The team found that this debris, which represented a specific type of meteorite and was found to be abundant in limestone deposits across Europe, Russia and China, had been exposed to a lot less space radiation than meteorites that fall today. Those deposits also reveal signatures of multiple tsunamis during the Ordovician period, all of which can be best explained by a large, passing asteroid capture-and-break-up scenario, the researchers argue.
The new study is a "new and creative idea that explains some observations," Birger Schmitz of Lund University in Sweden told New Scientist. "But the data are not yet sufficient to say that the Earth indeed had rings."
Searching for a common signature in specific asteroids grains across the newly studied impact craters would help test the hypothesis, Schmitz added.
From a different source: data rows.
AalgeraePRA339 (maureencarey/paradigm): Exchange and demand reactions
Organism: an organism or community that the file does not name
155 reactions.

Boundary reactions, cytosol, both ways: lipid.

Boundary reactions, extracellular space, both ways: L-Arabinose; L-Aspartate; Cu+; Copper; Dodecanoate (n-C12:0); Phosphoethanolamine KDO(2)-lipid (A); Iron (Fe3+); Gamma-butyrobetaine; GDP; Glycerol 3-phosphate; Isethionic acid; Potassium; Maltotriose; Maltotetraose; Sodium; (O16 antigen)x4 core oligosaccharide lipid A; Protoheme C34H30FeN4O4; Putrescine; Taurine C2H7NO3S; Tetradecanoate (n-C14:0); Zinc; H+; Butyrate (n-C4:0); Citrate; Cold adapted KDO(2)-lipid (A); Core oligosaccharide lipid A diphosphate; L-Carnitine; Reduced glutathione; L-Histidine; L-Lysine; Maltohexaose; Maltopentaose; Magnesium; Manganese; Molybdate; Octadecenoate (n-C18:1); Ornithine; Phosphate; Sulfate; Trehalose; KDO(2)-lipid IV(A); H2O; Ergosterol; Hexadecanoate (n-C16:0); Hexadecenoate (n-C16:1); Octadecanoate (n-C18:0); L-Glutamate; Maltose; L-Proline; D-Ribose; Sulfite; Zymosterol; D-Fructose; D-Glucose; Spermidine; Choline sulfate; D-Xylose; Thiosulfate; Calcium; L-Arginine; D-Galactose; D-Methionine; Pentanoate; Fe2+; Isobutyrate; Cys Gly; L-Glutamine; Glycine betaine; D-Mannose; GMP; Nickel; Phosphatidylethanolamine (18:0/18:2(9Z,12Z)); Phosphatidylethanolamine (18:1(11Z)/18:2(9Z,12Z)); Phosphatidylethanolamine (18:1(11Z)/18:3(5Z,9Z,12Z)); Phosphatidylethanolamine (18:1(9Z)/18:1(9Z)); Phosphatidylethanolamine (18:1(9Z)/18:4(5Z,9Z,12Z,15Z)); Phosphatidylglycerophosphate (1-(11Z)-octadecenoyl,2-hexadecanoyl, 18:1(11Z)/16:0); Crotonobetaine; ARSENOBETAINE C5H11AsO2; L-Methionine; Proline betaine; Decanoate (n-C10:0); Butanesulfonate; Choline; (enterobacterial common antigen)x4 core oligosaccharide lipid A; Hexanoate (n-C6:0); Core oligosaccharide lipid A; KDO(2)-lipid (A); Octanoate (n-C8:0); Tungstate; Fecosterol; Peptide; 1' Phosphoethanolamin lipidIVa; 3-Methylbutanoic acid; Chromate; 1-Phosphatidyl-D-myo-inositol (1-(9Z)-octadecenoyl,2-hexadecanoyl, 18:1(9Z)/16:0); Phosphatidylethanolamine (18:0/18:1(9Z)); Phosphatidylethanolamine (18:1(9Z)/18:2(9Z,12Z)); Phosphatidylglycerol (1-(11Z)-octadecenoyl,2-hexadecanoyl, 18:1(11Z)/16:0); Phosphatidylglycerol (1-(9Z)-octadecenoyl,2-hexadecanoyl, 18:1(9Z)/16:0); Phosphatidylglycerophosphate (1-(9Z)-octadecenoyl,2-hexadecanoyl, 18:1(9Z)/16:0); Ectoine; L methionine R oxide; L Methionine S oxide; Tetradecenoate (n-C14:1); 4-Amino-4-deoxy-L-arabinose modified core oligosaccharide lipid A; Episterol; Co2+; Phosphatidylethanolamine (18:0/18:3(5Z,9Z,12Z)); Phosphatidylethanolamine (18:0/18:4(5Z,9Z,12Z,15Z)); Phosphatidylethanolamine (18:1(11Z)/18:1(9Z)); Phosphatidylethanolamine (18:1(11Z)/18:4(5Z,9Z,12Z,15Z)); Phosphatidylethanolamine (18:2(9Z,12Z)/18:3(5Z,9Z,12Z)); 1,4-alpha-D-glucan; Lanosterol; 1-Phosphatidyl-D-myo-inositol (1-(11Z)-octadecenoyl,2-hexadecanoyl, 18:1(11Z)/16:0); Phosphatidylethanolamine (18:1(9Z)/18:3(5Z,9Z,12Z)); Phosphatidylglycerol (ditetradec-7-enoyl, n-C14:1); Phosphatidylglycerol (dioctadecanoyl, n-C18:0); Phosphatidylglycerophosphate (ditetradecanoyl, n-C14:0); 1,2-ditetradec-7-enoyl-sn-glycerol 3-phosphate; Heptosyl-glucosyl-heptosyl-heptosyl-kdo2-lipidA; Heptosyl-glucosyl-heptosyl-heptosyl-kdo2-lipidA (glucosediamine); Periplasmic lipid A binding protein; 1' Phosphoethanolamin lipidIVa; Phosphatidylethanolamine (dihexadecanoyl, n-C16:0); Phosphatidylethanolamine (dihexadec-9enoyl, n-C16:1); Phosphatidylglycerol (didodecanoyl, n-C12:0); Phosphatidylglycerol (ditetradecanoyl, n-C14:0); Phosphatidylglycerol (dioctadec-11-enoyl, n-C18:1); Phosphatidylglycerophosphate (dihexadec-9-enoyl, n-C16:1); Phosphatidylglycerophosphate (dioctadecanoyl, n-C18:0); 1,2-dihexadec-9-enoyl-sn-glycerol 3-phosphate; Phosphatidylethanolamine (ditetradec-7-enoyl, n-C14:1); Phosphatidylglycerol (dihexadec-9-enoyl, n-C16:1); Phosphatidylglycerophosphate (dihexadecanoyl, n-C16:0); Phosphatidylglycerophosphate (dioctadec-11-enoyl, n-C18:1); 1,2-ditetradecanoyl-sn-glycerol 3-phosphate; 1,2-dihexadecanoyl-sn-glycerol 3-phosphate; Phosphatidylethanolamine (ditetradecanoyl, n-C14:0); Phosphatidylglycerol (dihexadecanoyl, n-C16:0); Phosphatidylglycerophosphate (didodecanoyl, n-C12:0); Phosphatidylglycerophosphate (ditetradec-7-enoyl, n-C14:1); 1,2-didodecanoyl-sn-glycerol 3-phosphate; 1,2-dioctadecanoyl-sn-glycerol 3-phosphate; 1,2-dioctadec-11-enoyl-sn-glycerol 3-phosphate; Phosphatidylethanolamine (didodecanoyl, n-C12:0); Phosphatidylethanolamine (dioctadecanoyl, n-C18:0); Phosphatidylethanolamine (dioctadec-11-enoyl, n-C18:1); L-Tryptophan.

Boundary reactions, extracellular space, both ways: L-Threonine; L-Valine; L-Leucine.

Boundary reactions, extracellular, both ways: protein.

If Earth did sport a Saturn-like ring around its equator, the ring would have significantly affected our planet's climate, according to the new study. Because Earth's axis is tilted relative to its orbit around the sun, the ring would have cast a shadow over parts of our planet's surface that may have caused global cooling. But the specifics are still murky, the researchers say.
The researchers speculate that such an event may have contributed to the dramatic cooling of our planet 465 million years ago, which led to the coldest period in the past half a billion years, known as the Hirnantian Ice Age.
"We don't know how the ring would have looked from Earth or how much light it would have cut out or how much debris there would have had to be in the ring to lower the temperature on Earth," Tomkins told New Scientist.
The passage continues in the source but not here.